Wybierz ligę

Aktualności

07 KWI 2017

Warzelnia Piwa bez zmian pokonuje SERVI.pl!

PFAC – Warzenia Piwa 5:4 SERVI.pl

Servi.pl podejmowała tego dnia pierwszą ekipę Warzelni Piwa. W drużynie Eryka Swintona bez zmian kadrowych, zawodnicy pojawili się też w mało licznym składzie i nie mieli nikogo na zmianę. Nie zapowiadało to nic dobrego, tym bardziej, że przez problemy kadrowe usytuowani byli w dolnej części tabeli. Servi pojawiło się w dość licznym składzie, z nowymi zawodnikami na czele. Po wynikach z rundy jesiennej wnioskować można było, że Warzelnia nie ma szans na jakiekolwiek punkty w tym meczu. Jak jednak potoczyło się to spotkanie? Sędzia tego starcia był Dariusz Ignatowski.

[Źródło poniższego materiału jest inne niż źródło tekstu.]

# Th1 and Th2 cell differentiation - Nomascus leucogenys (northern white-cheeked gibbon)
KEGG pathway nle04658
Organism: Nomascus leucogenys (northern white-cheeked gibbon) (Eukaryotes > Animals > Mammals > Primates)
Class: Organismal Systems > Immune system

Immunity to different classes of microorganisms is orchestrated by separate lineages of effector T helper (TH)-cells, which differentiate from naive CD4+ precursor cells in response to cues provided by antigen presenting cells (APC) and include T helper type 1 (Th1) and Th2. Th1 cells are characterized by the transcription factor T-bet and signal transducer and activator of transcription (STAT) 4, and the production of IFN-gamma. These cells stimulate strong cell-mediated immune responses, particularly against intracellular pathogens. On the other hand, transcription factors like GATA-3 and STAT6 drive the generation of Th2 cells that produce IL-4, IL-5 and IL-13 and are necessary for inducing the humoral response to combat parasitic helminths (type 2 immunity) and isotype switching to IgG1 and IgE. The balance between Th1/Th2 subsets determines the susceptibility to disease states, where the improper development of Th2 cells can lead to allergy, while an overactive Th1 response can lead to autoimmunity.

## Interactions and regulation (reference wiring, genes placed by orthology)
- Key: -> activation, -| inhibition, => induced expression, =| repressed expression, --- binding, -+- dissociation, ..> indirect effect, -/- lost interaction, ... state change.
- DLL4/DLL3/DLL1 -> NOTCH3
- NOTCH3 -> the complex of MAML2/MAML3/MAML1 + RBPJL/115830379 [RBPSUH]; the complex of NFKB1 + RELA
- the complex of NFKB1 + RELA => IFNG
- the complex of MAML2/MAML3/MAML1 + RBPJL/115830379 [RBPSUH] => TBX21
- IFNG -> IFNGR1/IFNGR2
- IFNGR1/IFNGR2 -> STAT1
- IFNGR1/IFNGR2 --- JAK1/JAK2
- STAT1 => TBX21; IFNG; IL12RB1/IL12RB2
- IL12A/100579267 [IL12B]/115837257 [IL12B] -> IL12RB1/IL12RB2
- IL12RB1/IL12RB2 -> STAT4
- IL12RB1/IL12RB2 --- JAK2; TYK2
- STAT4 => TBX21; IFNG; IL12RB1/IL12RB2
- CD4 --- LCK
- LCK -> 100589243 [ZAP70]
- 100589243 [ZAP70] -> LAT
- LAT -> PLCG1
- PLCG1 -> D-myo-Inositol 1,4,5-trisphosphate; Diacylglycerol
- Diacylglycerol -> PRKCQ
- PRKCQ -> CHUK/IKBKB/IKBKG (indirect effect)
- CHUK/IKBKB/IKBKG phosphorylates NFKBIB/NFKBIA/NFKBIE
- Calcium cation -> PPP3CA group (PPP3CA, PPP3CC, PPP3CB, PPP3R1, PPP3R2)
- PPP3CA group -> NFATC2/NFATC1/NFATC3 (dephosphorylation)
- NFATC2/NFATC1/NFATC3 => TBX21; IFNG; IL12RB1/IL12RB2; GATA3; IL2RA; IL4R; IL4; IL2; IL5; IL13
- 100579397 [MHC2] group (100579397 [MHC2], 100581510 [MHC2], 100584042 [MHC2], 100601771 [MHC2], 100602317 [MHC2], 100602659 [MHC2], 100602736 [MHC2], 100602990 [MHC2], 100603340 [MHC2], 100603684 [MHC2], 100606472 [MHC2], 100606816 [MHC2], 100607501 [MHC2], 100607843 [MHC2]) -> the complex of 101175807 [TRBV] group (101175807 [TRBV], 101176031 [TRBV], 101177905 [TRBV], 101179555 [TRBV]) + CD247
- the complex of 101175807 [TRBV] group + CD247 --- 100589243 [ZAP70]
- MAPK3/MAPK1 -> FOS (phosphorylation)
- FOS => TBX21; IFNG; IL12RB1/IL12RB2; GATA3; IL2RA; IL4R; IL4; IL2; IL5; IL13
- NFKB1/RELA -+- NFKBIB/NFKBIA/NFKBIE
- NFKB1/RELA => TBX21; IFNG; IL12RB1/IL12RB2; GATA3; IL2RA; IL4R; IL4; IL2; IL5; IL13
- IL2 -> IL2RA/IL2RB/IL2RG
- IL2RA/IL2RB/IL2RG -> 100602815 [STAT5A]/100602489 [STAT5B]
- IL2RA/IL2RB/IL2RG --- JAK1/100603367 [JAK3]
- 100602815 [STAT5A]/100602489 [STAT5B] => GATA3; IL2RA; IL4R; IL4; IL2
- MAPK11/MAPK13/MAPK14 -> JUN (phosphorylation)
- JUN => TBX21; IFNG; IL12RB1/IL12RB2; GATA3; IL2RA; IL4R; IL4; IL2; IL5; IL13
- MAPK9/MAPK10/MAPK8 -> JUN (phosphorylation)
- IL4 -> IL4R
- IL4R -> STAT6
- IL4R --- JAK1/100603367 [JAK3]
- STAT6 => GATA3; IL2RA; IL4R; IL4; IL2
- GATA3 => GATA3; IL2RA; IL4R; IL4; IL2; IL5; IL13; MAF
- GATA3 -| TBX21
- GATA3 =| IL12RB1/IL12RB2
- TBX21 => IFNG; IL12RB1/IL12RB2
- TBX21 =| GATA3; IL4
- TBX21 --- RUNX3
- JAG1/JAG2 -> NOTCH1/NOTCH2
- NOTCH1/NOTCH2 -> the complex of MAML2/MAML3/MAML1 + RBPJL/115830379 [RBPSUH]
- the complex of MAML2/MAML3/MAML1 + RBPJL/115830379 [RBPSUH] => GATA3; IL4
- MAF => IL2RA; IL4R; IL4

## Genes
- PLCG1 (100591458): 1-phosphatidylinositol 4,5-bisphosphate phosphodiesterase gamma-1 isoform X1 [K01116; EC 3.1.4.11]
- NFKB1 (100581655): nuclear factor NF-kappa-B p105 subunit isoform X1 [K02580]
- NFKBIB (100592560): NF-kappa-B inhibitor beta [K02581]
- NOTCH1 (100602494): neurogenic locus notch homolog protein 1 isoform X1 [K02599]
- PPP3CA (100583664): serine/threonine-protein phosphatase 2B catalytic subunit alpha isoform isoform X1 [K04348; EC 3.1.3.16]
- PPP3CC (100598029): serine/threonine-protein phosphatase 2B catalytic subunit gamma isoform isoform X1 [K04348; EC 3.1.3.16]
- PPP3CB (100607264): serine/threonine-protein phosphatase 2B catalytic subunit beta isoform isoform X1 [K04348; EC 3.1.3.16]
- MAPK3 (100584480): mitogen-activated protein kinase 3 [K04371; EC 2.7.11.24]
- MAPK1 (100600574): mitogen-activated protein kinase 1 [K04371; EC 2.7.11.24]
- FOS (100585899): proto-oncogene c-Fos [K04379]
- MAPK9 (100581677): mitogen-activated protein kinase 9 isoform X1 [K04440; EC 2.7.11.24]
- MAPK10 (100602081): mitogen-activated protein kinase 10 isoform X2 [K04440; EC 2.7.11.24]
- MAPK8 (100605285): mitogen-activated protein kinase 8 isoform X1 [K04440; EC 2.7.11.24]
- MAPK11 (100580599): mitogen-activated protein kinase 11 isoform X5 [K04441; EC 2.7.11.24]
- MAPK13 (100595369): mitogen-activated protein kinase 13 isoform X2 [K04441; EC 2.7.11.24]
- MAPK14 (100600225): mitogen-activated protein kinase 14 isoform X1 [K04441; EC 2.7.11.24]
- NFATC1 (100598995): nuclear factor of activated T-cells, cytoplasmic 1 isoform X1 [K04446]
- JAK2 (100588880): tyrosine-protein kinase JAK2 isoform X1 [K04447; EC 2.7.10.2]
- JUN (100586501): transcription factor AP-1 [K04448]
- CHUK (100596225): inhibitor of nuclear factor kappa-B kinase subunit alpha isoform X1 [K04467; EC 2.7.11.10]
- IFNG (100583022): interferon gamma [K04687]
- NFKBIA (100599351): NF-kappa-B inhibitor alpha [K04734]
- RELA (100588439): transcription factor p65 [K04735]
- IL12RB1 (100605040): interleukin-12 receptor subunit beta-1 isoform X1 [K05063]
- IL12RB2 (100582797): interleukin 12 receptor beta-2 [K05064]
- IL2RA (100582107): interleukin-2 receptor subunit alpha isoform X1 [K05068]
- IL2RB (100581366): interleukin-2 receptor subunit beta [K05069]
- IL2RG (100585758): cytokine receptor common subunit gamma isoform X1 [K05070]
- IL4R (100606206): interleukin-4 receptor subunit alpha isoform X1 [K05071]
- IFNGR1 (100598615): interferon gamma receptor 1 isoform X1 [K05132]
- IFNGR2 (105738709): interferon gamma receptor 2 [K05133]
- IL12A (100603245): interleukin-12 subunit alpha isoform X1 [K05406]
- 100579267: interleukin-12 subunit beta [K05425]
- 115837257: interleukin-12 subunit beta-like [K05425]
- IL5 (100597846): interleukin 5 [K05428]
- IL2 (100591126): interleukin-2 [K05429]
- IL4 (100597165): interleukin 4 [K05430]
- IL13 (100598534): interleukin 13 [K05435]
- LCK (100585201): tyrosine-protein kinase Lck isoform X1 [K05856; EC 2.7.10.2]
- NFKBIE (100591878): NF-kappa-B inhibitor epsilon [K05872]
- DLL4 (100587621): delta-like protein 4 [K06051]
- DLL3 (100592674): delta-like protein 3 isoform X2 [K06051]
- DLL1 (100606767): delta-like protein 1 [K06051]
- JAG1 (100590989): protein jagged-1 [K06052]
- RBPJL (100595868): recombining binding protein suppressor of hairless [K06053]
- 115830379: recombining binding protein suppressor of hairless [K06053]
- MAML2 (100588308): mastermind [K06061]
- MAML3 (100597146): mastermind [K06061]
- MAML1 (100607917): mastermind [K06061]
- PPP3R1 (100593195): calcineurin subunit B type 1 [K06268]
- PPP3R2 (100600788): calcineurin subunit B type 2 [K06268]
- CD3D (100603907): T-cell surface glycoprotein CD3 delta chain isoform X1 [K06450]
- CD3E (100582516): T-cell surface glycoprotein CD3 epsilon chain [K06451]
- CD3G (100582184): T-cell surface glycoprotein CD3 gamma chain isoform X1 [K06452]
- CD247 (100599876): T-cell surface glycoprotein CD3 zeta chain [K06453]
- CD4 (100591806): T-cell surface glycoprotein CD4 isoform X2 [K06454]
- 100579397: HLA class II histocompatibility antigen, DP alpha 1 chain isoform X1 [K06752]
- 100581510: LOW QUALITY PROTEIN: HLA class II histocompatibility antigen, DRB1-3 chain-like [K06752]
- 100584042: HLA class II histocompatibility antigen, DRB1-1 beta chain-like [K06752]
- 100601771: HLA class II histocompatibility antigen, DR alpha chain [K06752]
- 100602317: HLA class II histocompatibility antigen, DQ beta 1 chain isoform X4 [K06752]
- 100602659: HLA class II histocompatibility antigen, DQ alpha 2 chain [K06752]
- 100602736: LOW QUALITY PROTEIN: HLA class II histocompatibility antigen, DRB1-4 beta chain [K06752]
- 100602990: HLA class II histocompatibility antigen, DQ alpha 1 chain [K06752]
- 100603340: HLA class II histocompatibility antigen, DQ beta 2 chain isoform X4 [K06752]
- 100603684: HLA class II histocompatibility antigen, DO beta chain [K06752]
- 100606472: HLA class II histocompatibility antigen, DM alpha chain isoform X1 [K06752]
- 100606816: HLA class II histocompatibility antigen, DM beta chain [K06752]
- 100607501: HLA class II histocompatibility antigen, DO alpha chain [K06752]
- 100607843: HLA class II histocompatibility antigen, DP beta 1 chain [K06752]
- IKBKB (100588081): inhibitor of nuclear factor kappa-B kinase subunit beta isoform X1 [K07209; EC 2.7.11.10]
- IKBKG (100603768): NF-kappa-B essential modulator isoform X1 [K07210]
- 100589243: tyrosine-protein kinase ZAP-70 isoform X1 [K07360; EC 2.7.10.2]
- LAT (100605633): linker for activation of T cells family member 1 [K07362]
- MAF (100582074): transcription factor Maf [K09035]
- RUNX3 (100591552): runt-related transcription factor 3 [K09279]
- TBX21 (100591605): T-box protein 21 [K10166]
- 101175807: T-cell receptor beta chain V region [K10785]
- 101176031: T-cell receptor beta chain V region [K10785]
- 101177905: T-cell receptor beta chain V region [K10785]
- 101179555: T-cell receptor beta chain V region [K10785]
- JAK1 (100588162): tyrosine-protein kinase JAK1 isoform X1 [K11217; EC 2.7.10.2]
- 100603367: tyrosine-protein kinase JAK3 isoform X1 [K11218; EC 2.7.10.2]
- TYK2 (100595901): non-receptor tyrosine-protein kinase TYK2 isoform X1 [K11219; EC 2.7.10.2]
- STAT1 (100596344): signal transducer and activator of transcription 1-alpha/beta [K11220]
- STAT4 (100596678): signal transducer and activator of transcription 4 [K11222]
- 100602815: signal transducer and activator of transcription 5A isoform X1 [K11223]
- 100602489: signal transducer and activator of transcription 5B isoform X1 [K11224]
- STAT6 (100602651): signal transducer and activator of transcription 6 [K11225]
- NFATC2 (100599959): nuclear factor of activated T-cells, cytoplasmic 2 isoform X1 [K17332]
- NFATC3 (100605649): nuclear factor of activated T-cells, cytoplasmic 3 isoform X1 [K17333]
- GATA3 (100585545): trans-acting T-cell-specific transcription factor GATA-3 isoform X1 [K17895]
- PRKCQ (100583445): protein kinase C theta type [K18052; EC 2.7.11.13]
- NOTCH2 (100584613): neurogenic locus notch homolog protein 2 isoform X1 [K20994]
- NOTCH3 (100590691): neurogenic locus notch homolog protein 3 [K20995]
- JAG2 (100588659): protein jagged-2 isoform X1 [K21635]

Mimo braku zmian zawodnicy Warzelni od początku spotkania mocno zaatakowali zespół rywala. Już w 30 sekundzie okazję na zdobycie bramki miał Daniel Kortas. Musieli być bardzo pewni swojej formy, gdyż utrzymać takie tempo od początku meczu bez ani jednego zawodnika rezerwowego to prawdziwy wyczyn. Odpowiedź Servi w 4 minucie, lecz strzały Oskara Sieranta oraz Dawida Gawęckiego dobrze bronił Bartosz Piechociński. Po tych akcjach przez dłuższą cześć spotkania widzieliśmy sporo walki o posiadanie piłki, lecz bez ciekawych akcji podbramkowych. Dopiero w 15 minucie  po podaniu z rzutu rożnego przez Daniela Kortasa w polu karnym dobrze odnalazł się Karol Gadawski, który pewnym strzałem dał prowadzenie Warzelni. W  19 minucie, po ładnym rozegraniu rzutu wolnego, padła bramka w wykonaniu Daniela Kortasa. Warzelnia prowadzi już 2:0, chyba nikt nie spodziewał się takiego przebiegu spotkania. Servi.pl wyraźnie nie weszło dobrze w ten mecz. Warzelnia nie zwalniała tempa i zdobyła kolejną bramkę po rzucie rożnym. Ponownie celnie uderzył Karol Gadawski, tym razem po zagraniu głową. W końcówce spotkania błąd bramkarza Warzelni wykorzystał czujny Oskar Sierant zdobywając bramkę kontaktową. Po pierwszej połowie Warzelnia prowadziła 3:1. Jeżeli Servi myślało o zwycięstwie w tym meczu, musieli porządnie wziąć się za grę. Na tamten moment spotkania wyraźnym faworytem była ekipa Warzelni.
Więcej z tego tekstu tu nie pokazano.